In other words—there is no research, as of yet, that demonstrates that district-based elections disadvantage underrepresented groups. It should also be noted that no study of at-large elections has yet accounted for a potential deterrence effect. This means we do not know how many candidates from underrepresented groups (if any) choose not to run for office because of perceived disadvantages in at-large elections.
Beyond the question about at-large vs. district-based election systems, it is also important to consider the other factors that affect minority candidate success. For example, researchers and candidates often identify low voter turnout as a barrier to entry. Further, the timing of school board elections likely affects these systems. Whether or not elections happen alongside state and federal races in November of even years has substantial implications for the electorate’s size and demographic makeup.
For example, San Diego Unified holds a primary election on the same day as the presidential preference and California statewide primary on March 3. While turnout will likely be greater than in prior primary elections (due to the interest and number of candidates running for president), it will pale in comparison to the general election in November. School board candidates are subject to a district-based election during the primary stage, but the demographic makeup of the primary electorate is consistently whiter, older, and wealthier than the population as a whole. Policymakers may consider studying the feasibility of switching to district-based elections for both the primary and the general election or adopting a model similar to other school districts in the region—where only one election is held in November, when turnout is greatest, potentially encouraging minority candidates to run without the possibility of being eliminated in a primary election when the electorate is less representative, or an at-large general when their electoral support is diluted.
How much information voters have about candidates also contributes to participation in the election. In California, school board and other local offices are officially nonpartisan, which is to say candidate party affiliation does not appear on the ballot. This does not prevent actual politics from manifesting, however. My own research shows that there is no difference in how “partisan” the views of school board members are based on whether they are elected through nonpartisan elections (like California) or through traditional partisan contests.
The absence of party labels deprives voters of information and research has shown that it can lead to voters using other cues, such as candidate gender, race, or ethnicity, to inform their vote choice, if they choose to vote at all. This effect looms even larger in local races when most voters already have little information about the candidates.

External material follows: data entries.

# Biotin metabolism - Mycobacterium tuberculosis variant microti
KEGG pathway mmic00780
Organism: Mycobacterium tuberculosis variant microti (Prokaryotes > Bacteria > Actinomycetota > Mycobacterium)
Class: Metabolism > Metabolism of cofactors and vitamins

Biotin (vitamin H or vitamin B7) is the essential cofactor of biotin-dependent carboxylases, such as pyruvate carboxylase and acetyl-CoA carboxylase. Mammals cannot synthesize biotin, while in bacteria, fungi, and plants it is synthesized from pimelate thioester through different pathways. In E. coli and many organisms, pimelate thioester is derived from malonyl-ACP. The pathway starts with the methylation to malonyl-ACP methyl ester, followed by the fatty acid chain elongation cycle to form pimeloyl-ACP methyl ester, which is then demethylated to form pimeloyl-ACP. Pimeloyl-ACP is converted to biotin through the final four steps in the biotin bicyclic ring assembly, which are conserved among biotin-producing organisms. In B. subtilis, biotin is derived from pimeloyl-ACP formed by oxidative cleavage of long-chain acyl-ACPs. Some bacteria synthesize biotin from pimeloyl-CoA derived from pimelate. Biotin is covalently attached to biotin-dependent carboxylase by biotin protein ligase, also known as holocarboxylase synthase in mammals, to form an active holocarboxylase. After degradation of the biotinylated carboxylase into biocytin, it is further degraded by biotinidase to release free biotin, which is recycled in holocarboxylase synthesis. Biotin is catabolized by beta-oxidation of the valeric acid side chain or oxidation of sulfur in the heterocyclic ring.

Biotin biosynthesis, pimeloyl-ACP/CoA => biotin (module M00123, complete in this genome):
1) Pimeloyl-[acyl-carrier protein] => 8-Amino-7-oxononanoate. Pimeloyl-[acyl-carrier protein] + L-Alanine <=> 8-Amino-7-oxononanoate + Acyl-carrier protein + CO2 (R10124, EC 2.3.1.47). Catalysed by 8-amino-7-oxononanoate synthase: RN08_0040, RN08_1758.
2) New starting compound: Pimeloyl-CoA => 8-Amino-7-oxononanoate. Pimeloyl-CoA + L-Alanine <=> 8-Amino-7-oxononanoate + CoA + CO2 (R03210, EC 2.3.1.47). Catalysed by 8-amino-7-oxononanoate synthase: RN08_0040, RN08_1758.
3) 8-Amino-7-oxononanoate => 7,8-Diaminononanoate. S-Adenosyl-L-methionine + 8-Amino-7-oxononanoate <=> S-Adenosyl-4-methylthio-2-oxobutanoate + 7,8-Diaminononanoate (R03231, EC 2.6.1.62). Catalysed by adenosylmethionine---8-amino-7-oxononanoate aminotransferase: RN08_1757.
4) 7,8-Diaminononanoate => Dethiobiotin. ATP + 7,8-Diaminononanoate + CO2 <=> ADP + Orthophosphate + Dethiobiotin (R03182, EC 6.3.3.3). Catalysed by dethiobiotin synthetase: RN08_1759.
5) Dethiobiotin => Biotin. Dethiobiotin + Sulfur donor + 2 S-Adenosyl-L-methionine + 2 e- + 2 H+ <=> Biotin + 2 L-Methionine + 2 5'-Deoxyadenosine (R01078, EC 2.8.1.6). Catalysed by biotin synthase: RN08_1762.

Further reactions:
* 3-Ketoglutaryl-[acp] methyl ester => 3-Hydroxyglutaryl-[acp] methyl ester. 3-Ketoglutaryl-[acp] methyl ester + NADPH + H+ <=> 3-Hydroxyglutaryl-[acp] methyl ester + NADP+ (R10116, EC 1.1.1.100). Catalysed by 3-oxoacyl-[acyl-carrier protein] reductase: RN08_0274, RN08_1511.
* 3-Ketopimeloyl-[acp] methyl ester => 3-Hydroxypimeloyl-[acp] methyl ester. 3-Ketopimeloyl-[acp] methyl ester + NADPH + H+ <=> 3-Hydroxypimeloyl-[acp] methyl ester + NADP+ (R10120, EC 1.1.1.100). Catalysed by 3-oxoacyl-[acyl-carrier protein] reductase: RN08_0274, RN08_1511.
* 8-Amino-7-(carboxyamino)nonanoate => Dethiobiotin. 8-Amino-7-(carboxyamino)nonanoate + ATP <=> Dethiobiotin + ADP + Orthophosphate (R12934, EC 6.3.3.3). Catalysed by dethiobiotin synthetase: RN08_1759.
* Biotin => Biotinyl-5'-AMP. ATP + Biotin <=> Diphosphate + Biotinyl-5'-AMP (R01074, EC 6.3.4.15). Catalysed by BirA family transcriptional regulator, biotin operon repressor / biotin---[acetyl-CoA-carboxylase] ligase: RN08_3618.
* Biotinyl-5'-AMP => Holo-[carboxylase]. Biotinyl-5'-AMP + Apo-[carboxylase] <=> AMP + Holo-[carboxylase] (R05145, EC 6.3.4.15). Catalysed by BirA family transcriptional regulator, biotin operon repressor / biotin---[acetyl-CoA-carboxylase] ligase: RN08_3618.
* Biotin sulfoxide => Biotin. Biotin sulfoxide + NADPH + H+ <=> Biotin + NADP+ + H2O (R10127, EC 1.-.-.-). Catalysed by biotin/methionine sulfoxide reductase: RN08_1611.

Modules complete in this genome:
* Biotin biosynthesis, pimeloyl-ACP/CoA => biotin (M00123)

There are steps potential candidates can take to mitigate these effects and boost voter participation, however. School board candidates are free to make their party affiliations known through avenues outside the ballot, just as parties are free to endorse candidates. The extent to which either of these paths can be explored may help boost voter participation.
Those interested in a healthier and more representative democracy for local school districts should consider all policy proposals that motivate greater levels of political participation.